While reading through the material below, copy each line that holds the word "metabolism".
--- TASK MATERIAL ---
Amino acid metabolism > biosynthesis > serine family > non-photorespiratory serine > phosphoserine phosphatase
Setaria italica, MapMan bin assignment (PLAZA 5.0)

Identifier: 4.1.4.1.3
Parent terms: is a Amino acid metabolism > biosynthesis > serine family > non-photorespiratory serine

Genes assigned to this bin (2):
- Seita.8G202200
- Seita.3G357500
One subsystem of 2834112.3 (emmamglass/ProbioticsAndWomensHealth), a genome-scale metabolic model of Bacteroides propionicigenes: 3 reactions and 5 genes.
The model file names no subsystems; reactions are grouped by the subsystem or pathway that their identifiers have in BiGG, VMH, KEGG or MetaCyc.

1. Propanoyl-Coa:(Acceptor) 2,3-Oxidoreductase, EC 1.3.99.3
   Acrylyl-CoA + FADH2 => FAD + Propionyl-CoA  (cytosol)
   Genes: dml:Dmul_11600 or lbj:LBJ_1648

2. L-Aspartate 1-Carboxy-Lyase (Beta-Alanine-Forming), EC 4.1.1.11, 4.1.1.15
   L-Aspartate + H+ => beta-Alanine + CO2  (cytosol)
   Genes: bun:Bun01g_17350 or bun:Bun01g_30470

3. Pantoate:Beta-Alanine Ligase (Amp-Forming), EC 6.3.2.1
   beta-Alanine + Pantoate + ATP => PAN + PPi + AMP + 2 H+  (cytosol)
   Genes: bun:Bun01g_17340

Subsystem: beta-Alanine metabolism
Cytoskeleton organisation > microtubular network > microtubule dynamics
Solanum lycopersicum, MapMan bin assignment (MapMan store resource 539)

Identifier: 20.1.5
Parent terms: is a Cytoskeleton organisation > microtubular network
Child terms with annotated genes: Cytoskeleton organisation > microtubular network > microtubule dynamics > microtubule (MT) plus-end-tracking (8); Cytoskeleton organisation > microtubular network > microtubule dynamics > microtubule-stabilizing factor (WDL) (10); Cytoskeleton organisation > microtubular network > microtubule dynamics > regulatory E3 ubiquitin ligase (MREL/JUL) (2); Cytoskeleton organisation > microtubular network > microtubule dynamics > regulatory protein (SPR2) of microtubule growth pause state (1); Cytoskeleton organisation > microtubular network > microtubule dynamics > cortical microtubule organisation (11)

Cytoskeleton organisation > microtubular network > microtubule dynamics > microtubule (MT) plus-end-tracking (8):
- LOC101247844 (protein SPIRAL1-like 5)
- LOC101248633 (microtubule-associated protein RP/EB family member 1C)
- LOC101256145 (protein SPIRAL1-like 1)
- LOC101257849 (protein SPIRAL1-like 1)
- LOC101258583 (protein SPIRAL1-like 1)
- LOC101264612 (microtubule-associated protein RP/EB family member 1B)
- LOC101265332 (protein SPIRAL1-like 1)
- Solyc09g007340

Cytoskeleton organisation > microtubular network > microtubule dynamics > microtubule-stabilizing factor (WDL) (10):
- LOC101244726 (protein WVD2-like 4)
- LOC101246088 (protein WVD2-like 3)
- LOC101249396 (protein WVD2-like 4)
- LOC101252742 (protein WVD2-like 7)
- LOC101253184 (protein WVD2-like 7)
- LOC101253242 (protein WVD2-like 7)
- LOC101256524 (protein WVD2-like 2)
- LOC101258086 (protein WVD2-like 5)
- LOC101261927 (protein WVD2-like 6)
- Solyc06g053780

Cytoskeleton organisation > microtubular network > microtubule dynamics > regulatory E3 ubiquitin ligase (MREL/JUL) (2):
- LOC101255868 (probable E3 ubiquitin-protein ligase RHG1A)
- LOC101266656 (probable E3 ubiquitin-protein ligase RHG1A)

Cytoskeleton organisation > microtubular network > microtubule dynamics > regulatory protein (SPR2) of microtubule growth pause state (1):
- LOC778348 (CONSTANS interacting protein 7)

Cytoskeleton organisation > microtubular network > microtubule dynamics > cortical microtubule organisation (11):
- LOC101252685 (uncharacterized LOC101252685)
- LOC101256626 (uncharacterized LOC101256626)
- LOC101257082 (uncharacterized LOC101257082)
- LOC101257349 (uncharacterized LOC101257349)
- LOC101258634 (filament-like plant protein 3)
- LOC101261129 (filament-like plant protein)
- LOC101262597 (uncharacterized LOC101262597)
- LOC101265870 (uncharacterized LOC101265870)
- Solyc02g077090
- Solyc10g049800
- Solyc12g049500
---
= EXERCISE SOLUTION =
Amino acid metabolism > biosynthesis > serine family > non-photorespiratory serine > phosphoserine phosphatase
Parent terms: is a Amino acid metabolism > biosynthesis > serine family > non-photorespiratory serine
Subsystem: beta-Alanine metabolism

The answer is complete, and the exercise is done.